- [Required action]:
Output only the stretch of the listing that starts at the line containing "KEGG pathway paeq00541" and ends at the line containing "Class: Metabolism >", reproduced exactly with both ends.

- [Data in this exercise]:
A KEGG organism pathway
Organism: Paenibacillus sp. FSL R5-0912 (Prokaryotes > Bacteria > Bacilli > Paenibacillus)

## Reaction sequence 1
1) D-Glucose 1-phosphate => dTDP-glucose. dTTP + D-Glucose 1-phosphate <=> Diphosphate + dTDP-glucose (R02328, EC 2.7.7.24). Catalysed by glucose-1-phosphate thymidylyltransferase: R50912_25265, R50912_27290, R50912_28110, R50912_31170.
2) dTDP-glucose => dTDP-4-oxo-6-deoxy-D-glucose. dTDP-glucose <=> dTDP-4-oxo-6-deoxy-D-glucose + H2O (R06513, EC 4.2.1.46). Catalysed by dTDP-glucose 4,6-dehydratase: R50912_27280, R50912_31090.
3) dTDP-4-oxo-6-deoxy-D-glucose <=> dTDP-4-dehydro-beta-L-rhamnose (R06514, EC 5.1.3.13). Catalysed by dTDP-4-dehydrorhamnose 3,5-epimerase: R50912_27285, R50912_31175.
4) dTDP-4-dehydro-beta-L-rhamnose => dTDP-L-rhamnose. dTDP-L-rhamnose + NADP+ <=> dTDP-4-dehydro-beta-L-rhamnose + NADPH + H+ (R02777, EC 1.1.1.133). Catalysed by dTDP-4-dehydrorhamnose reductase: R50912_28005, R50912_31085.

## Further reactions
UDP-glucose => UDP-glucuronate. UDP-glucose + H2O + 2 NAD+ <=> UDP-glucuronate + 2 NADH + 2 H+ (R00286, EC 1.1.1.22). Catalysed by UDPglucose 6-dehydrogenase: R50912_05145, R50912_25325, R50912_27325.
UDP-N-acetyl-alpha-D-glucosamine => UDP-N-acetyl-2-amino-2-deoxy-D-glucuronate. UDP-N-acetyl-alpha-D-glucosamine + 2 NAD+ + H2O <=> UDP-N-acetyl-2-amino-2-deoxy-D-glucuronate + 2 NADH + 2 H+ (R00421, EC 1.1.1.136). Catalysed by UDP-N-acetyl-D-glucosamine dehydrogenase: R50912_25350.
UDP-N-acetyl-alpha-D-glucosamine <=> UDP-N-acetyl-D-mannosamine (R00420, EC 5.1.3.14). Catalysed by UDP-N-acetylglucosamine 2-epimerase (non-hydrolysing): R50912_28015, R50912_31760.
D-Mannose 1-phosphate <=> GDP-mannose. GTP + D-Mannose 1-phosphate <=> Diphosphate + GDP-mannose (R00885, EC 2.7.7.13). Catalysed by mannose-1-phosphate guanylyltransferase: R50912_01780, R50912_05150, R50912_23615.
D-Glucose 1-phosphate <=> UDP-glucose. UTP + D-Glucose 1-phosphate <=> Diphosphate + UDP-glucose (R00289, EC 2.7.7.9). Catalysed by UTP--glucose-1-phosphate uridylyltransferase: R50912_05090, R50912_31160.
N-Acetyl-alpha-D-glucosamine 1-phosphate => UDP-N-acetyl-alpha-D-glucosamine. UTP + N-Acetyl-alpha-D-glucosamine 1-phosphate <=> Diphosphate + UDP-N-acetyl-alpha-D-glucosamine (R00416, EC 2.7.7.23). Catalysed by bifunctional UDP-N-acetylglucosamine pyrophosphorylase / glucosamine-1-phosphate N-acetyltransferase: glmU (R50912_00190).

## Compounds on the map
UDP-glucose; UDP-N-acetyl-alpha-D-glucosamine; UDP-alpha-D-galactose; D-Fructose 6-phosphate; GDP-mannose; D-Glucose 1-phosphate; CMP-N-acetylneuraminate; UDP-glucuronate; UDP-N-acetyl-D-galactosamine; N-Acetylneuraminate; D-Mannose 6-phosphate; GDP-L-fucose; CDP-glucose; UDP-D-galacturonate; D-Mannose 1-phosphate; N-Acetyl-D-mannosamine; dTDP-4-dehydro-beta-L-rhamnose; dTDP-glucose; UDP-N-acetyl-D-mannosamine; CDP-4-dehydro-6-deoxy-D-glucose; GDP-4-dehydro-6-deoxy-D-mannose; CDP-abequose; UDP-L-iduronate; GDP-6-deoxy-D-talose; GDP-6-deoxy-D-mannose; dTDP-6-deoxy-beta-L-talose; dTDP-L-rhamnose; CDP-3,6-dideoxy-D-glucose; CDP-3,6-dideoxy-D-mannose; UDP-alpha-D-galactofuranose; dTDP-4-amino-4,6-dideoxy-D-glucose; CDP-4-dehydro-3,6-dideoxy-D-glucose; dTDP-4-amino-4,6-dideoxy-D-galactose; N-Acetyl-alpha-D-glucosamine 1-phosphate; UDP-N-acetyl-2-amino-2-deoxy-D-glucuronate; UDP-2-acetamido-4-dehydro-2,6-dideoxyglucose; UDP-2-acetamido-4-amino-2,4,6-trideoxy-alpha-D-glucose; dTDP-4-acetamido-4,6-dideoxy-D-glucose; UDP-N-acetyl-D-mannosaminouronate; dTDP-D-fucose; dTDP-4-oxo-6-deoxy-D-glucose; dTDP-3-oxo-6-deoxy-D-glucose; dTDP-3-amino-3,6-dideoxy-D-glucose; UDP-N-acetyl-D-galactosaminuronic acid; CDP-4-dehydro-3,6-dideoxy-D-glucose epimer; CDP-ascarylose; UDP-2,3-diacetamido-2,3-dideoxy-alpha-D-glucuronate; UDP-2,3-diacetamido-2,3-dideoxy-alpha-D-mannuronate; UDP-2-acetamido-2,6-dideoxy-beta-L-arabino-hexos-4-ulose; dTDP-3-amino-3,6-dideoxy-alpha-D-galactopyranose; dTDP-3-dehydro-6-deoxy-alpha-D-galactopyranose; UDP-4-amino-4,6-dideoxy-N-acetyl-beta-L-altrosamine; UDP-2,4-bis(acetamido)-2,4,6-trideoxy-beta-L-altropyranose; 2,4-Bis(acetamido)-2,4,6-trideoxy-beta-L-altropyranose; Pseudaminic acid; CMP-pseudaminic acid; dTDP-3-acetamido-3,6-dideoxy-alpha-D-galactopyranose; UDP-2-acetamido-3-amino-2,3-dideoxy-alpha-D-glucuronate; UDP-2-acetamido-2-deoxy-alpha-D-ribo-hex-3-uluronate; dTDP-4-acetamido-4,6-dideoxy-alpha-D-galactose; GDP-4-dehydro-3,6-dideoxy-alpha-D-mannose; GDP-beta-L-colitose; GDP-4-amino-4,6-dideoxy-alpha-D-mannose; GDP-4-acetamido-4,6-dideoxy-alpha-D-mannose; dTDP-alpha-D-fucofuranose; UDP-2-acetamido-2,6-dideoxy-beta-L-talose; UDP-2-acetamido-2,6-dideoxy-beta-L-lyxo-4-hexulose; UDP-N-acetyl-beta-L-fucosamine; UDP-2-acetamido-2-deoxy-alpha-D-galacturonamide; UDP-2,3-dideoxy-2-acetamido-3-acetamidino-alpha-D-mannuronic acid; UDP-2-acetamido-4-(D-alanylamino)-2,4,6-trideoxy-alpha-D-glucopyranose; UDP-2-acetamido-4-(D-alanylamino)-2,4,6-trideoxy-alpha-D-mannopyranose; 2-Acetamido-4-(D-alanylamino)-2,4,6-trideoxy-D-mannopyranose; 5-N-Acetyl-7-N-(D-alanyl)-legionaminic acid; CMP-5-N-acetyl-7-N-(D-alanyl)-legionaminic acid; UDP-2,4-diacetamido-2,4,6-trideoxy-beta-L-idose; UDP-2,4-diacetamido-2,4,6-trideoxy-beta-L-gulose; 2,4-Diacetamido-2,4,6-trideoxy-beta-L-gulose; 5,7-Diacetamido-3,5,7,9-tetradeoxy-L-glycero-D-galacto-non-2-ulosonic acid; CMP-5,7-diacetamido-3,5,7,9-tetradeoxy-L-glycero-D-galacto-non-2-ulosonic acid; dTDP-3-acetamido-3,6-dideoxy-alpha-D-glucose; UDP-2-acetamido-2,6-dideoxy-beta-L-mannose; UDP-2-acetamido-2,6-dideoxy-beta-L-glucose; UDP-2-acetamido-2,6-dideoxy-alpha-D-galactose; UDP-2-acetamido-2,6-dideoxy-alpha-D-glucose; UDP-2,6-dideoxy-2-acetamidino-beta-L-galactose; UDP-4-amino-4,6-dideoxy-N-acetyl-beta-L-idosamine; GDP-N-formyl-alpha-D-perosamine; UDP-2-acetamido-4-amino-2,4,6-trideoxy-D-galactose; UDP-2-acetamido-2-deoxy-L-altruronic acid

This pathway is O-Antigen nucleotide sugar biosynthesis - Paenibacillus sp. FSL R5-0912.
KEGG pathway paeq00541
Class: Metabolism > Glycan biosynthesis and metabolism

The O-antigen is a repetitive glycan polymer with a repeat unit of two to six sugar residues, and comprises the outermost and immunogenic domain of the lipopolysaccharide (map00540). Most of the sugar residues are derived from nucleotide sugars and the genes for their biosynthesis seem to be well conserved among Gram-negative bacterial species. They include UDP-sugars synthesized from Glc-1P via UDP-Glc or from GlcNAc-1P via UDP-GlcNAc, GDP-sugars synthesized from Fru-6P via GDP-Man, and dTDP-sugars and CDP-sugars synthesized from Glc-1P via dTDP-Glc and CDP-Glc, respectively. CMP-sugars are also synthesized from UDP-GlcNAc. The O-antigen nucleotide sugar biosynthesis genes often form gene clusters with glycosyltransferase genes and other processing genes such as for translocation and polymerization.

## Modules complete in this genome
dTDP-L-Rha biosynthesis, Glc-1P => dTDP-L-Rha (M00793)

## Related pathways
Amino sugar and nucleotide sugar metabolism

- [Solution to the problem]:
KEGG pathway paeq00541
Class: Metabolism > Glycan biosynthesis and metabolism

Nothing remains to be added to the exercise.